Over the year, total employment advanced in 16 regions. Increases ranged from 0.4 to 3.1 percent, with a median expansion of 1.6 percent. The Flint metropolitan statistical area (MSA) had the largest over-the-year employment gain (+3.1 percent), followed by the Ann Arbor MSA (+3.0 percent). The Midland MSA was the only major Michigan labor market area to exhibit no change in employment over the year.   

Labor force levels up over month and year

Over the month, workforce levels rose in 15 of Michigan’s 17 labor market areas. Labor force gains ranged from 0.3 to 2.5 percent. The largest over-the-month workforce advances occurred in the Ann Arbor MSA (+2.5 percent), the Lansing-East Lansing metro area (+2.2 percent), and the Upper Peninsula (+2.2 percent). The Detroit metro region and the Northeast Lower Michigan region were the only two areas to exhibit workforce declines over the month. 

Since February 2019, workforce levels expanded in 11 regions. The Ann Arbor MSA recorded the largest over-the-year increase, rising by 2.2 percent. Four metro regions exhibited labor force decreases. The largest workforce reduction was observed in the Midland region (-0.7 percent). Both the Saginaw and Battle Creek metro area labor force levels remained unchanged over the year.  

February payroll jobs up over month, mixed over year

The monthly survey of employers indicated that unadjusted payroll jobs in Michigan rose by 33,000 over the month, or 0.8 percent, to 4,407,000. Over-the-month nonfarm job gains were primarily concentrated in the government (+17,000) and professional and business services (+7,000) industries.

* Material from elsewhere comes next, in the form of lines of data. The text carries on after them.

Transport [p, m] in Saccharomyces cerevisiae S288C
Subsystem of The Consensus Genome-Scale Metabolic Model of Yeast (hongzhonglu/digital_cell_course), a genome-scale metabolic model of Saccharomyces cerevisiae S288C. It holds 5 reactions.

1. propionyl-CoA transport, mitochondrial
   propionyl-CoA [peroxisome] ⇌ propionyl-CoA [mitochondrion]
   Note: added for FA ester pathways (PR #190)

2. butyryl-CoA transport, mitochondrial
   butanoyl-CoA [peroxisome] ⇌ butanoyl-CoA [mitochondrion]
   Note: added for FA ester pathways (PR #190)

3. hexanoyl-CoA transport, mitochondrial
   hexanoyl-CoA [peroxisome] ⇌ hexanoyl-CoA [mitochondrion]
   Note: added for FA ester pathways (PR #190)

4. octanoyl-CoA transport, mitochondrial
   octanoyl-CoA [peroxisome] ⇌ octanoyl-CoA [mitochondrion]
   Note: added for FA ester pathways (PR #190)

5. decanoyl-CoA transport, mitochondrial
   decanoyl-CoA [peroxisome] ⇌ decanoyl-CoA [mitochondrion]
   Note: added for FA ester pathways (PR #190)
CLPNSI16: isohexadecanoyl-cardiolipin synthase | 2 Phosphatidylglycerol (14-methylpentadecanoyl, iso-C16) <=> cardiolipin (14-methyl-pentadecanoyl, iso-C16) + Glycerol | cytosol | 2.7.8.- | 645462.11.peg.209 [g245] or 645462.11.peg.3385 [g246] | -
CLPNSI17: isoheptadecanoyl-cardiolipin synthase | 2 Phosphatidylglycerol (15-methyl-hexadecanoyl, iso-C17) <=> cardiolipin (15-methyl-hexadecanoyl, iso-C17) + Glycerol | cytosol | 2.7.8.- | 645462.11.peg.209 [g245] or 645462.11.peg.3385 [g246] | -
PSSA140: Phosphatidylserine syntase (n-C14:0) | CDP-1,2-ditetradecanoylglycerol + L-serine => CMP + proton + phosphatidylserine (ditetradecanoyl, n-C14:0) | cytosol | 2.7.8.8 | - | -
PSD140: Phosphatidylserine decarboxylase (n-C14:0) | proton + phosphatidylserine (ditetradecanoyl, n-C14:0) => carbon dioxide + phosphatidylethanolamine (ditetradecanoyl, n-C14:0) | cytosol | 4.1.1.65 | - | -
ACOAAGPAT180: stearoyl-1-acylglycerol-3-phosphate O-acyltransferase | 1-octadecanoyl-sn-glycerol 3-phosphate + Stearoyl-CoA (n-C18:0CoA) => Coenzyme A + 1,2-dioctadecanoyl-sn-glycerol 3-phosphate | cytosol | 2.3.1.51 | 645462.11.peg.1847 [g55] or 645462.11.peg.1743 [g56] | -
DASYN180: CDP-diacylglycerol synthetase (n-C18:0) | CTP + proton + 1,2-dioctadecanoyl-sn-glycerol 3-phosphate => CDP-1,2-dioctadecanoylglycerol + Diphosphate | cytosol | 2.7.7.41 | 645462.11.peg.2124 [g279] | -
PGSA180: Phosphatidylglycerol synthase (n-C18:0) | CDP-1,2-dioctadecanoylglycerol + Glycerol 3-phosphate => CMP + proton + Phosphatidylglycerophosphate (dioctadecanoyl, n-C18:0) | cytosol | 2.7.8.5 | 645462.11.peg.1249 [g622] | -
PGPP180: phosphatidylglycerol phosphate phosphatase (n-C18:0) | Water + Phosphatidylglycerophosphate (dioctadecanoyl, n-C18:0) => Phosphatidylglycerol (dioctadecanoyl, n-C18:0) + hydrogenphosphate | cytosol | 3.1.3.27 | 645462.11.peg.2687 [g621] | -
PSSA180: Phosphatidylserine syntase (n-C18:0) | CDP-1,2-dioctadecanoylglycerol + L-serine => CMP + proton + phosphatidylserine (dioctadecanoyl, n-C18:0) | cytosol | 2.7.8.8 | - | -
PSD180: Phosphatidylserine decarboxylase (n-C18:0) | proton + phosphatidylserine (dioctadecanoyl, n-C18:0) => carbon dioxide + phosphatidylethanolamine (dioctadecanoyl, n-C18:0) | cytosol | 4.1.1.65 | - | -
PAPA180: Phosphatidate phosphatase (n-C18:0) | Water + 1,2-dioctadecanoyl-sn-glycerol 3-phosphate => 1,2-Diacyl-sn-glycerol (dioctadecanoyl, n-C18:0) + hydrogenphosphate | cytosol | 3.1.3.4 | - | -
DAGK180: diacylglycerol kinase (n-C18:0) | 1,2-Diacyl-sn-glycerol (dioctadecanoyl, n-C18:0) + ATP => ADP + proton + 1,2-dioctadecanoyl-sn-glycerol 3-phosphate | cytosol | 2.7.1.107 | 645462.11.peg.2432 [g272] | -
ACOAAGPAT160: palmitoyl-1-acylglycerol-3-phosphate O-acyltransferase | 1-hexadecanoyl-sn-glycerol 3-phosphate + Palmitoyl-CoA (n-C16:0CoA) => Coenzyme A + 1,2-dihexadecanoyl-sn-glycerol 3-phosphate | cytosol | 2.3.1.51 | 645462.11.peg.1847 [g55] or 645462.11.peg.1743 [g56] | -
DASYN160: CDP-diacylglycerol synthetase (n-C16:0) | CTP + proton + 1,2-dihexadecanoyl-sn-glycerol 3-phosphate => CDP-1,2-dihexadecanoylglycerol + Diphosphate | cytosol | 2.7.7.41 | 645462.11.peg.2124 [g279] | -
PGSA160: Phosphatidylglycerol synthase (n-C16:0) | CDP-1,2-dihexadecanoylglycerol + Glycerol 3-phosphate => CMP + proton + Phosphatidylglycerophosphate (dihexadecanoyl, n-C16:0) | cytosol | 2.7.8.5 | 645462.11.peg.1249 [g622] | -
PGPP160: phosphatidylglycerol phosphate phosphatase (n-C16:0) | Water + Phosphatidylglycerophosphate (dihexadecanoyl, n-C16:0) => Phosphatidylglycerol (dihexadecanoyl, n-C16:0) + hydrogenphosphate | cytosol | 3.1.3.27 | 645462.11.peg.2687 [g621] | -
PSSA160: Phosphatidylserine syntase (n-C16:0) | CDP-1,2-dihexadecanoylglycerol + L-serine => CMP + proton + phosphatidylserine (dihexadecanoyl, n-C16:0) | cytosol | 2.7.8.8 | - | -
PSD160: Phosphatidylserine decarboxylase (n-C16:0) | proton + phosphatidylserine (dihexadecanoyl, n-C16:0) => carbon dioxide + phosphatidylethanolamine (dihexadecanoyl, n-C16:0) | cytosol | 4.1.1.65 | - | -
ACOAAGPATI14: isotetradecanoyl-1-acylglycerol-3-phosphate O-acyltransferase | 1-isotetradecanoyl-sn-glycerol 3-phosphate (12-methyl-tridecanoyl, iso-C14) + fa1coa,Iso-C14:0 CoA Isotetradecanoyl-CoA => Coenzyme A + proton + 1,2-diisotetradecanoyl-sn-glycerol 3-phosphate (12-methyl-tridecanoyl, iso-C14) | cytosol | 2.3.1.51 | 645462.11.peg.1847 [g55] or 645462.11.peg.1743 [g56] | -
DASYNI14: isotetradecanoyl-phosphatidate cytidylyltransferase | CTP + proton + 1,2-diisotetradecanoyl-sn-glycerol 3-phosphate (12-methyl-tridecanoyl, iso-C14) => CDP-1,2-diisotetradecanoylglycerol (12-methyl-tridecanoyl, iso-C14) + Diphosphate | cytosol | 2.7.7.41 | 645462.11.peg.2124 [g279] | -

During February, payroll employment rose in 12 of the state’s 14 metro areas. Metro area job gains ranged from 0.2 to 2.0 percent, with the largest percentage advance reported in the Ann Arbor MSA. Monroe and Muskegon were the only two metro areas to exhibit slight declines in nonfarm jobs over the month, with each region’s job count down by 0.2 percent since January.

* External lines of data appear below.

Fatty acid biosynthesis in an organism or community that the file does not name
Subsystem of bin15.mdl (vicru93/Community-scale-metabolic-modelling-in-AD), a genome-scale metabolic model of an organism or community that the file does not name. It holds 35 reactions and 33 genes.
The model file names no subsystems; reactions are grouped by the subsystem or pathway that their identifiers have in BiGG, VMH, KEGG or MetaCyc.

1. (3R)-3-Hydroxybutanoyl-[acyl-carrier-protein] hydro-lyase, EC 2.3.1.86, 4.2.1.58, 4.2.1.61, 2.3.1.85, 4.2.1.59
   (R)-3-Hydroxyoctanoyl-[acyl-carrier protein] <=> H2O + (2E)-Octenoyl-[acp]  (cytosol)
   Genes: bin15.fa_assembly.RAST.CDS.27_mRNA and bin15.fa_assembly.RAST.CDS.27

2. Octanoyl-[acyl-carrier protein]:malonyl-CoA C-acyltransferase(decarboxylating, oxoacyl- and enoyl-reducing), EC 2.3.1.86, 1.3.1.9
   NADH + H+ + (2E)-Octenoyl-[acp] => NAD + Octanoyl-ACP  (cytosol)
   Genes: bin15.fa_assembly.RAST.CDS.1149 and bin15.fa_assembly.RAST.CDS.1149_mRNA

3. Octanoyl-[acyl-carrier protein]:malonyl-[acyl-carrier-protein] C-acyltransferase (decarboxylating), EC 2.3.1.180, 2.3.1.86, 2.3.1.179, 2.3.1.41, 2.3.1.85
   Octanoyl-ACP + Malonyl-acyl-carrierprotein- => CO2 + 3-oxodecanoyl-acp + ACP  (cytosol)
   Genes: (bin15.fa_assembly.RAST.CDS.1063 and bin15.fa_assembly.RAST.CDS.1063_mRNA) or (bin15.fa_assembly.RAST.CDS.1059 and bin15.fa_assembly.RAST.CDS.1059_mRNA)

4. (3R)-3-Hydroxydecanoyl-[acyl-carrier-protein]:NADP+ oxidoreductase, EC 2.3.1.86, 2.3.1.85, 1.1.1.100
   NADP + (R)-3-Hydroxydecanoyl-[acyl-carrier protein] <=> NADPH + H+ + 3-oxodecanoyl-acp  (cytosol)
   Genes: (bin15.fa_assembly.RAST.CDS.305_mRNA and bin15.fa_assembly.RAST.CDS.305) or bin15.fa_assembly.RAST.CDS.1061

5. [Acyl-carrier-protein] acetyltransferase
   CoA + H+ + hexadecanoyl-acp <=> Palmitoyl-CoA + ACP  (cytosol)
   Genes: bin15.fa_assembly.RAST.CDS.1062_mRNA and bin15.fa_assembly.RAST.CDS.1062

6. Malonyl-CoA:[acyl-carrier-protein] S-malonyltransferase, EC 2.3.1.86, 2.3.1.85, 2.3.1.39
   H+ + Malonyl-CoA + ACP <=> CoA + Malonyl-acyl-carrierprotein-  (cytosol)
   Genes: bin15.fa_assembly.RAST.CDS.1062_mRNA and bin15.fa_assembly.RAST.CDS.1060_mRNA and bin15.fa_assembly.RAST.CDS.1062 and bin15.fa_assembly.RAST.CDS.1060

7. butyryl-[acyl-carrier protein]:malonyl-[acyl-carrier-protein] C-acyltransferase (decarboxylating), EC 2.3.1.180, 2.3.1.86, 2.3.1.179, 2.3.1.41, 2.3.1.85
   Butyryl-ACP + Malonyl-acyl-carrierprotein- => CO2 + 3-Oxohexanoyl-[acp] + ACP  (cytosol)
   Genes: (bin15.fa_assembly.RAST.CDS.1063 and bin15.fa_assembly.RAST.CDS.1063_mRNA) or (bin15.fa_assembly.RAST.CDS.1059 and bin15.fa_assembly.RAST.CDS.1059_mRNA)

8. (3R)-3-Hydroxyhexanoyl-[acyl-carrier-protein]:NADP+ oxidoreductase, EC 2.3.1.86, 2.3.1.85, 1.1.1.100
   NADP + D-3-Hydroxyhexanoyl-[acp] <=> NADPH + 3-Oxohexanoyl-[acp]  (cytosol)
   Genes: (bin15.fa_assembly.RAST.CDS.305_mRNA and bin15.fa_assembly.RAST.CDS.305) or bin15.fa_assembly.RAST.CDS.1061

9. acetyl-CoA:[acyl-carrier-protein] S-acetyltransferase, EC 2.3.1.180, 2.3.1.86, 2.3.1.179, 2.3.1.38, 2.3.1.85
   Acetyl-CoA + ACP <=> CoA + Acetyl-ACP  (cytosol)
   Genes: bin15.fa_assembly.RAST.CDS.1060_mRNA and bin15.fa_assembly.RAST.CDS.1060

10. Acyl-[acyl-carrier-protein]:malonyl-[acyl-carrier-protein] C-acyltransferase (decarboxylating), EC 2.3.1.180, 2.3.1.86, 2.3.1.179, 2.3.1.41, 2.3.1.85
   Malonyl-acyl-carrierprotein- + Acetyl-ACP => CO2 + Acetoacetyl-ACP + ACP  (cytosol)
   Genes: (bin15.fa_assembly.RAST.CDS.1063 and bin15.fa_assembly.RAST.CDS.1063_mRNA) or (bin15.fa_assembly.RAST.CDS.1059 and bin15.fa_assembly.RAST.CDS.1059_mRNA)

11. (3R)-3-Hydroxybutanoyl-[acyl-carrier protein]:NADP+ oxidoreductase, EC 2.3.1.86, 2.3.1.85, 1.1.1.100
   NADP + (R)-3-Hydroxybutanoyl-[acyl-carrier protein] <=> NADPH + Acetoacetyl-ACP  (cytosol)
   Genes: (bin15.fa_assembly.RAST.CDS.305_mRNA and bin15.fa_assembly.RAST.CDS.305) or bin15.fa_assembly.RAST.CDS.1061

12. hexanoyl-[acyl-carrier protein]:malonyl-[acyl-carrier-protein] C-acyltransferase (decarboxylating), EC 2.3.1.180, 2.3.1.86, 2.3.1.179, 2.3.1.41, 2.3.1.85
   H+ + Hexanoyl-ACP + Malonyl-acyl-carrierprotein- => CO2 + 3-oxooctanoyl-acp + ACP  (cytosol)
   Genes: (bin15.fa_assembly.RAST.CDS.1063 and bin15.fa_assembly.RAST.CDS.1063_mRNA) or (bin15.fa_assembly.RAST.CDS.1059 and bin15.fa_assembly.RAST.CDS.1059_mRNA)

13. (3R)-3-Hydroxyoctanoyl-[acyl-carrier-protein]:NADP+ oxidoreductase, EC 2.3.1.86, 2.3.1.85, 1.1.1.100
   NADP + (R)-3-Hydroxyoctanoyl-[acyl-carrier protein] <=> NADPH + H+ + 3-oxooctanoyl-acp  (cytosol)
   Genes: (bin15.fa_assembly.RAST.CDS.305_mRNA and bin15.fa_assembly.RAST.CDS.305) or bin15.fa_assembly.RAST.CDS.1061

14. FabH, EC 2.3.1.180
   Acetyl-CoA + Malonyl-acyl-carrierprotein- => CoA + CO2 + Acetoacetyl-ACP  (cytosol)
   Genes: bin15.fa_assembly.RAST.CDS.1063

15. Decanoyl-[acyl-carrier protein]:malonyl-[acyl-carrier-protein] C-acyltransferase (decarboxylating), EC 2.3.1.180, 2.3.1.86, 2.3.1.179, 2.3.1.41, 2.3.1.85
   Decanoyl-ACP + Malonyl-acyl-carrierprotein- => CO2 + 3-oxododecanoyl-acp + ACP  (cytosol)
   Genes: (bin15.fa_assembly.RAST.CDS.1063 and bin15.fa_assembly.RAST.CDS.1063_mRNA) or (bin15.fa_assembly.RAST.CDS.1059 and bin15.fa_assembly.RAST.CDS.1059_mRNA)

16. (3R)-3-Hydroxydodecanoyl-[acyl-carrier-protein]:NADP+ oxidoreductase, EC 2.3.1.86, 2.3.1.85, 1.1.1.100
   NADP + D-3-Hydroxydodecanoyl-[acp] <=> NADPH + 3-oxododecanoyl-acp  (cytosol)
   Genes: (bin15.fa_assembly.RAST.CDS.305_mRNA and bin15.fa_assembly.RAST.CDS.305) or bin15.fa_assembly.RAST.CDS.1061

17. dodecanoyl-[acyl-carrier-protein]:malonyl-[acyl-carrier-protein] C-acyltransferase (decarboxylating), EC 2.3.1.180, 2.3.1.86, 2.3.1.179, 2.3.1.41, 2.3.1.85
   Dodecanoyl-ACP + Malonyl-acyl-carrierprotein- => CO2 + 3-oxotetradecanoyl-acp + ACP  (cytosol)
   Genes: (bin15.fa_assembly.RAST.CDS.1063 and bin15.fa_assembly.RAST.CDS.1063_mRNA) or (bin15.fa_assembly.RAST.CDS.1059 and bin15.fa_assembly.RAST.CDS.1059_mRNA)

18. (3R)-3-Hydroxytetradecanoyl-[acyl-carrier-protein]:NADP+ oxidoreductase, EC 2.3.1.86, 2.3.1.85, 1.1.1.100
   NADP + HMA <=> NADPH + 3-oxotetradecanoyl-acp  (cytosol)
   Genes: (bin15.fa_assembly.RAST.CDS.305_mRNA and bin15.fa_assembly.RAST.CDS.305) or bin15.fa_assembly.RAST.CDS.1061

19. Tetradecanoyl-[acyl-carrier protein]:malonyl-[acyl-carrier-protein] C-acyltransferase (decarboxylating), EC 2.3.1.180, 2.3.1.86, 2.3.1.179, 2.3.1.41, 2.3.1.85
   Myristoyl-ACP + Malonyl-acyl-carrierprotein- => CO2 + 3-oxohexadecanoyl-acp + ACP  (cytosol)
   Genes: (bin15.fa_assembly.RAST.CDS.1063 and bin15.fa_assembly.RAST.CDS.1063_mRNA) or (bin15.fa_assembly.RAST.CDS.1059 and bin15.fa_assembly.RAST.CDS.1059_mRNA)

20. (3R)-3-Hydroxypalmitoyl-[acyl-carrier-protein]:NADP+ oxidoreductase, EC 2.3.1.86, 2.3.1.85, 1.1.1.100
   NADP + R-3-hydroxypalmitoyl-acyl-carrierprotein- <=> NADPH + 3-oxohexadecanoyl-acp  (cytosol)
   Genes: (bin15.fa_assembly.RAST.CDS.305_mRNA and bin15.fa_assembly.RAST.CDS.305) or bin15.fa_assembly.RAST.CDS.1061

21. biotin-carboxyl-carrier-protein:carbon-dioxide ligase (ADP-forming), EC 6.3.4.14
   ATP + H2CO3 + Holo-[carboxylase] => ADP + Phosphate + H+ + Carboxybiotin-carboxyl-carrier protein  (cytosol)
   Genes: bin15.fa_assembly.RAST.CDS.1678

22. (3R)-3-Hydroxybutanoyl-[acyl-carrier-protein] hydro-lyase, EC 4.2.1.58
   (R)-3-Hydroxybutanoyl-[acyl-carrier protein] <=> H2O + But-2-enoyl-[acyl-carrier protein]  (cytosol)
   Genes: bin15.fa_assembly.RAST.CDS.27_mRNA and bin15.fa_assembly.RAST.CDS.27

23. Butyryl-[acyl-carrier protein]:malonyl-CoA C-acyltransferase(decarboxylating, oxoacyl- and enoyl-reducing), EC 2.3.1.86, 1.3.1.9
   NADH + 2 H+ + But-2-enoyl-[acyl-carrier protein] => NAD + Butyryl-ACP  (cytosol)
   Genes: bin15.fa_assembly.RAST.CDS.1149 and bin15.fa_assembly.RAST.CDS.1149_mRNA

24. (3R)-3-Hydroxypalmitoyl-[acyl-carrier-protein] hydro-lyase, EC 2.3.1.86, 2.3.1.85, 4.2.1.59, 4.2.1.61
   HMA <=> H2O + (2E)-Tetradecenoyl-[acp]  (cytosol)
   Genes: bin15.fa_assembly.RAST.CDS.27_mRNA and bin15.fa_assembly.RAST.CDS.27

25. Tetradecanoyl-[acyl-carrier protein]:malonyl-CoA C-acyltransferase(decarboxylating, oxoacyl- and enoyl-reducing), EC 2.3.1.86, 1.3.1.9
   NADH + 2 H+ + (2E)-Tetradecenoyl-[acp] => NAD + Myristoyl-ACP  (cytosol)
   Genes: bin15.fa_assembly.RAST.CDS.1149 and bin15.fa_assembly.RAST.CDS.1149_mRNA

26. (3R)-3-Hydroxybutanoyl-[acyl-carrier-protein] hydro-lyase, EC 4.2.1.58, 2.3.1.86, 2.3.1.85, 4.2.1.59
   D-3-Hydroxyhexanoyl-[acp] <=> H2O + (2E)-Hexenoyl-[acp]  (cytosol)
   Genes: bin15.fa_assembly.RAST.CDS.27_mRNA and bin15.fa_assembly.RAST.CDS.27

27. Hexanoyl-[acyl-carrier protein]:malonyl-CoA C-acyltransferase(decarboxylating, oxoacyl- and enoyl-reducing), EC 2.3.1.86, 1.3.1.9
   NADH + H+ + (2E)-Hexenoyl-[acp] => NAD + Hexanoyl-ACP  (cytosol)
   Genes: bin15.fa_assembly.RAST.CDS.1149 and bin15.fa_assembly.RAST.CDS.1149_mRNA

28. Palmitate:CoA ligase (AMP-forming), EC 6.2.1.3
   ATP + CoA + Palmitate => PPi + AMP + H+ + Palmitoyl-CoA  (cytosol)
   Genes: bin15.fa_assembly.RAST.CDS.124 and bin15.fa_assembly.RAST.CDS.124_mRNA and bin15.fa_assembly.RAST.CDS.1282 and bin15.fa_assembly.RAST.CDS.1942_mRNA and bin15.fa_assembly.RAST.CDS.549 and bin15.fa_assembly.RAST.CDS.336 and bin15.fa_assembly.RAST.CDS.2089_mRNA and bin15.fa_assembly.RAST.CDS.549_mRNA and bin15.fa_assembly.RAST.CDS.336_mRNA and bin15.fa_assembly.RAST.CDS.1282_mRNA and bin15.fa_assembly.RAST.CDS.1252 and bin15.fa_assembly.RAST.CDS.1942 and bin15.fa_assembly.RAST.CDS.1253 and bin15.fa_assembly.RAST.CDS.2089 and bin15.fa_assembly.RAST.CDS.1253_mRNA and bin15.fa_assembly.RAST.CDS.1252_mRNA

29. (3R)-3-Hydroxybutanoyl-[acyl-carrier-protein] hydro-lyase, EC 2.3.1.86, 4.2.1.58, 4.2.1.60, 4.2.1.61, 2.3.1.85, 4.2.1.59
   D-3-Hydroxydodecanoyl-[acp] <=> H2O + (2E)-Dodecenoyl-[acp]  (cytosol)
   Genes: bin15.fa_assembly.RAST.CDS.27_mRNA and bin15.fa_assembly.RAST.CDS.27

30. Dodecanoyl-[acyl-carrier protein]:malonyl-CoA C-acyltransferase(decarboxylating, oxoacyl- and enoyl-reducing), EC 2.3.1.86, 1.3.1.9
   NADH + 2 H+ + (2E)-Dodecenoyl-[acp] => NAD + Dodecanoyl-ACP  (cytosol)
   Genes: bin15.fa_assembly.RAST.CDS.1149 and bin15.fa_assembly.RAST.CDS.1149_mRNA

31. Acetyl-CoA:carbon-dioxide ligase (ADP-forming), EC 6.4.1.2
   ATP + Acetyl-CoA + H2CO3 => ADP + Phosphate + H+ + Malonyl-CoA  (cytosol)
   Genes: bin15.fa_assembly.RAST.CDS.1241 or bin15.fa_assembly.RAST.CDS.1241

32. (3R)-3-Hydroxypalmitoyl-[acyl-carrier-protein] hydro-lyase, EC 2.3.1.86, 2.3.1.85, 4.2.1.61
   R-3-hydroxypalmitoyl-acyl-carrierprotein- <=> H2O + (2E)-Hexadecenoyl-[acp]  (cytosol)
   Genes: bin15.fa_assembly.RAST.CDS.27_mRNA and bin15.fa_assembly.RAST.CDS.27

33. Hexadecanoyl-[acyl-carrier protein]:malonyl-CoA C-acyltransferase(decarboxylating, oxoacyl- and enoyl-reducing), EC 2.3.1.86, 1.3.1.9
   NADH + H+ + (2E)-Hexadecenoyl-[acp] => NAD + hexadecanoyl-acp  (cytosol)
   Genes: bin15.fa_assembly.RAST.CDS.1149 and bin15.fa_assembly.RAST.CDS.1149_mRNA

34. (3R)-3-Hydroxybutanoyl-[acyl-carrier-protein] hydro-lyase, EC 2.3.1.86, 4.2.1.58, 4.2.1.60, 4.2.1.61, 2.3.1.85
   (R)-3-Hydroxydecanoyl-[acyl-carrier protein] <=> H2O + H+ + (2E)-Decenoyl-[acp]  (cytosol)
   Genes: bin15.fa_assembly.RAST.CDS.27_mRNA and bin15.fa_assembly.RAST.CDS.27

35. Decanoyl-[acyl-carrier protein]:malonyl-CoA C-acyltransferase(decarboxylating, oxoacyl- and enoyl-reducing), EC 2.3.1.86, 1.3.1.9
   NADH + 2 H+ + (2E)-Decenoyl-[acp] => NAD + Decanoyl-ACP  (cytosol)
   Genes: bin15.fa_assembly.RAST.CDS.1149 and bin15.fa_assembly.RAST.CDS.1149_mRNA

Unadjusted payroll jobs moved up statewide by 32,000 (+0.7 percent) over the past year. Eight metro regions exhibited employment gains during this period, led by the Flint MSA (+2.0 percent). Six regions demonstrated nonfarm job reductions since February 2019, led by the Bay City metro area (-1.7 percent).    

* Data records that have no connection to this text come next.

One subsystem of 1232659.5 (emmamglass/PATHGENN), a genome-scale metabolic model of Haemophilus influenzae 2019: 13 reactions and 14 genes.
The model file names no subsystems; reactions are grouped by the subsystem or pathway that their identifiers have in BiGG, VMH, KEGG or MetaCyc.

1. 2-Oxosuccinamate amidohydrolase, EC 3.5.1.-, 3.5.1.3
   2-Oxosuccinamate + H2O <=> NH3 + Oxaloacetate  (cytosol)
   Genes: hgn:E6W36_08880

2. 2-oxoglutarate-glutamate aminotransferase, EC 2.6.1.1
   2-Oxoglutarate + L-Aspartate <=> L-Glutamate + Oxaloacetate  (cytosol)
   Genes: hik:HifGL_001288

3. Glucosamine--Fructose-6-Phosphate Aminotransferase (Isomerizing), EC 2.6.1.16
   L-Glutamine + D-fructose-6-phosphate <=> L-Glutamate + D-Glucosamine phosphate  (cytosol)
   Genes: lgs:LEGAS_1188 or hie:R2846_0151

4. ALT, EC 2.6.1.2
   2-Oxoglutarate + L-Alanine <=> Pyruvate + L-Glutamate  (cytosol)
   Genes: lhk:LHK_02491 or hix:NTHI723_01408 or nei:BG910_00260

5. Glutamate Dehydrogenase 2, EC 1.4.1.3, 1.4.1.4
   H2O + NADP + L-Glutamate <=> NADPH + NH3 + 2-Oxoglutarate + H+  (cytosol)
   Genes: hiu:HIB_02410

6. 2-Oxoglutaramate amidohydrolase, EC 3.5.1.-, 3.5.1.111, 3.5.1.3
   2-Oxoglutaramate + H2O <=> NH3 + 2-Oxoglutarate  (cytosol)
   Genes: hgn:E6W36_08880

7. Glutamate-Ammonia Ligase, EC 6.3.1.2
   ATP + NH3 + L-Glutamate => ADP + Phosphate + L-Glutamine + H+  (cytosol)
   Genes: hiw:NTHI477_00838

8. GLUN, EC 3.5.1.2, 3.5.1.38, 6.3.5.4
   H2O + L-Glutamine => NH3 + L-Glutamate  (cytosol)
   Genes: haxi:HAALTHF_04080n

9. ARGSS, EC 6.3.4.5
   ATP + L-Aspartate + Citrulline => PPi + AMP + 2 H+ + L-Argininosuccinate  (cytosol)
   Genes: hia:H733_0758

10. 2-(Nomega-L-arginino)succinate arginine-lyase (fumarate-forming), EC 4.3.2.1
   L-Argininosuccinate <=> L-Arginine + Fumarate  (cytosol)
   Genes: hip:CGSHiEE_08005

11. L-Aspartate ammonia-lyase, EC 3.5.1.38, 4.3.1.1
   L-Aspartate <=> NH3 + Fumarate  (cytosol)
   Genes: hit:NTHI0660

12. L-Aspartate:ammonia ligase (AMP-forming), EC 6.3.1.1, 6.3.5.4
   ATP + NH3 + L-Aspartate => L-Asparagine + PPi + AMP + 2 H+  (cytosol)
   Genes: hif:HIBPF_17640

13. (S)-1-Pyrroline-5-Carboxylate:Nadp+ Oxidoreductase, EC 1.5.1.12
   2 H2O + NADP + 1-Pyrroline-5-carboxylate => NADPH + L-Glutamate + H+  (cytosol)

Subsystem: Alanine, aspartate and glutamate metabolism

County jobless rates down over month and year

All 83 Michigan counties reported jobless rate cuts in February, with a median reduction of 0.9 percentage points. All 83 counties also demonstrated jobless rate declines over the year.

For more detailed information, including data tables, view the full release.

 

Note: Data in this release is not seasonally adjusted. As a result, employment and unemployment trends may differ from previously released Michigan seasonally adjusted data.

A breakdown of seasonally unadjusted February workforce estimates for Michigan and its 17 major labor market areas follows, along with a listing of county jobless rates for February.

Note to editors: Please ensure that the source for state unemployment rates reads “Michigan Department of Technology, Management & Budget.”

Note data revisions: The data in this release reflects recently revised historical estimates. All states in the nation participate in this revision process, which is facilitated by the U.S. Department of Labor, Bureau of Labor Statistics. 

Labor force estimates for Michigan counties have been revised for all months of 2019. Revised data will be released in coming weeks for 2015–2018.

In addition, unadjusted payroll job data for Michigan and all metro areas was revised for 2018 and 2019. Certain industries had more extensive data revisions, some back to 1990. For newly revised data, go to www.milmi.org/datasearch or contact DTMB at 313-456-3090.

Previously published data for these years should be replaced with these new series.

Note COVID-19 pandemic: Regional and county employment estimates are produced on a monthly basis using information from the week of the 12th of each month. The information in this release covers labor market trends for the week of Feb. 9–15, 2020, and does not show any impact from the coronavirus pandemic.